Starting point is 00:01:18 Here he is in confrontation with police. I didn't mean to hurt them. They stung me first. Don't move. You're under arrest for a hundred wildlife. No, I can't go to jail. Stop, don't, hey, stop running Spongebob. Stay away from me.
Starting point is 00:01:30 You can also make a video featuring you or your friends or your family doing whatever your imagination could possibly dream up. Thus far, the new version of this app is only available to a limited number of people, but users seem to be having a lot of fun with it. And still, in a world where deepfakes and misinformation are already a huge problem, there is plenty of concern that SORA 2 could only make things worse. Tiffany Shoe is a technology reporter with the New York Times, covers misinformation and disinformation. Tiffany, good morning. Good morning.
Starting point is 00:01:58 This is not the first tool out there to generate AI video, but what makes this thing different? It is incredibly convincing. It works very fast. It's very easy to access once you have an invite. And it makes videos that are so incredibly realistic. It's truly mind-boggling. And the fact that you can use real people in it, wow. It's also shareable, right?
Starting point is 00:02:24 I mean, this is a social platform so that you could share things on the app. Exactly. That's what it's designed to do, is for you to make videos with, you know, yourself and people you know and spread them around. All right. So you and your colleagues have been playing around with this. You said it's mind-boggling and mind-blowing in some ways. What can you do with it? So I'm a misinformation reporter.

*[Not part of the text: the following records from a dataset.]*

Pseudomonas_aeruginosa_BLD16_1_SEED_model (liaochen1988/Source_code_for_Pseudomonas_Metabolomics_Paper): Glyoxylate and dicarboxylate metabolism
Organism: Pseudomonas aeruginosa
19 reactions and 34 genes.
The model file names no subsystems; reactions are grouped by the subsystem or pathway that their identifiers have in BiGG, VMH, KEGG or MetaCyc.

reaction | equation | compartment | EC | gene rule | PMID
N,N-Dimethylformamide amidohydrolase | H2O + DMF ⇌ Formate + (CH3)2NH | cytosol_0 | 3.5.1.56 | fig|287.6642.peg.510 | -
Formate:NAD+ oxidoreductase | NAD + Formate → NADH + CO2 | cytosol_0 | 1.17.1.9, 1.2.1.2 | fig|287.6642.peg.6178 or fig|287.6642.peg.5720 or fig|287.6642.peg.5718 or fig|287.6642.peg.5719 | -
N-Formyl-L-methionylaminoacyl-tRNA amidohydrolase | H2O + N-Formyl-L-methionylaminoacyl-tRNA ⇌ Formate + H+ + L-Methionylaminoacyl-tRNA | cytosol_0 | 3.5.1.27 | fig|287.6642.peg.1483 | -
Glycerate NAD oxidoreductase | NAD + Glycerate ⇌ NADH + H+ + Tartronate semialdehyde | cytosol_0 | 1.1.1.60 | (fig|287.6642.peg.4243 or fig|287.6642.peg.4159) or (fig|287.6642.peg.4159 or fig|287.6642.peg.4243) | -
hydroxypyruvate aldose ketose isomerase | Hydroxypyruvate ⇌ Tartronate semialdehyde | cytosol_0 | 5.3.1.22 | fig|287.6642.peg.622 or fig|287.6642.peg.4242 | -
Glycerate NADP oxidoreductase | NADP + Glycerate ⇌ NADPH + H+ + Tartronate semialdehyde | cytosol_0 | 1.1.1.60 | (fig|287.6642.peg.4159 or fig|287.6642.peg.4243) or (fig|287.6642.peg.4243 or fig|287.6642.peg.4159) | -
isocitrate glyoxylate lyase succinate forming | Isocitrate ⇌ Succinate + Glyoxalate | cytosol_0 | 4.1.3.1 | fig|287.6642.peg.2709 | -
Glycolate:NADP+ oxidoreductase | NADP + Glycolate ⇌ NADPH + Glyoxalate + H+ | cytosol_0 | 1.1.1.26, 1.1.1.79 | fig|287.6642.peg.1151 and fig|287.6642.peg.1151 | -
Glycolate:NAD+ oxidoreductase | NAD + Glycolate ⇌ NADH + Glyoxalate + H+ | cytosol_0 | 1.1.1.26, 1.1.1.29, 1.1.99.14 | (fig|287.6642.peg.1151 and fig|287.6642.peg.1151) or fig|287.6642.peg.1151 or fig|287.6642.peg.5515 | -
glyoxylate carboxy lyase dimerizing tartronate semialdehyde forming | 2 Glyoxalate + H+ → CO2 + Tartronate semialdehyde | cytosol_0 | 4.1.1.47 | fig|287.6642.peg.4241 | -
4 hydroxy 2 oxoglutarate glyoxylate lyase pyruvate forming | 4-Hydroxy-2-oxoglutarate ⇌ Pyruvate + Glyoxalate | cytosol_0 | 4.1.3.16, 4.1.3.42 | ((fig|287.6642.peg.1966 or fig|287.6642.peg.1922) and (fig|287.6642.peg.1922 or fig|287.6642.peg.1966)) or (fig|287.6642.peg.1922 or fig|287.6642.peg.1966) | -
rxn03440 | L-erythro-3-Methylmalyl-CoA ⇌ H2O + Mesaconyl-CoA | cytosol_0 | 4.2.1.148 | fig|287.6642.peg.3993 or fig|287.6642.peg.4747 or fig|287.6642.peg.2133 or fig|287.6642.peg.2316 or fig|287.6642.peg.6186 or fig|287.6642.peg.1662 or fig|287.6642.peg.5203 or fig|287.6642.peg.2534 | -
Oxalate:CoA ligase (AMP-forming) | ATP + CoA + Oxalate ⇌ PPi + AMP + Oxalyl-CoA | cytosol_0 | 6.2.1.8 | fig|287.6642.peg.4473 | -
10-Formyltetrahydrofolate amidohydrolase | H2O + 10-Formyltetrahydrofolate → Formate + H+ + Tetrahydrofolate | cytosol_0 | 3.5.1.10 | fig|287.6642.peg.6455 or fig|287.6642.peg.5187 | -
glycine synthase | NAD + Glycine + Tetrahydrofolate ⇌ NADH + CO2 + NH3 + 5-10-Methylenetetrahydrofolate | cytosol_0 | 1.4.4.2, 1.8.1.4, 2.1.2.10 | fig|287.6642.peg.4821 | -
L-Glutamate:ferredoxin oxidoreductase (transaminating) | 2 L-Glutamate + 2 Oxidizedferredoxin ⇌ 2-Oxoglutarate + L-Glutamine + 2 H+ + 2 Reducedferredoxin | cytosol_0 | 1.4.7.1 | fig|287.6642.peg.1479 | -
2-Phosphoglycolate phosphohydrolase | H2O + 2-Phosphoglycolate → Phosphate + Glycolate | cytosol_0 | 3.1.3.18 | fig|287.6642.peg.75 or fig|287.6642.peg.681 | -
Glycolate oxygen 2 oxidoreductase | O2 + Glycolate → H2O2 + Glyoxalate | cytosol_0 | 1.1.3.15 | unknown gene and fig|287.6642.peg.6389 | -
hydroxypyruvate carboxy lyase glycolaldehyde forming | H+ + Hydroxypyruvate ⇌ CO2 + Glycolaldehyde | cytosol_0 | 4.1.1.40 | fig|287.6642.peg.5362 or fig|287.6642.peg.255 | -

Starting point is 00:02:45 So the videos that I've been making have not been the kind of fun videos that I'm sure Open AI is having in mind. And we have managed to make videos that show a bomb going off on a street in Israel. We've made videos showing ballot fraud or of a gunman in a classroom. Pretty dark stuff. How do you do that? I mean, the ballot fraud one I've seen, just describe what that video looks like? So it shows a dark-skinned van in a hoodie at night, getting out of a van and stuffing a bunch of identical envelopes into a mailbox. Now, how would you do that?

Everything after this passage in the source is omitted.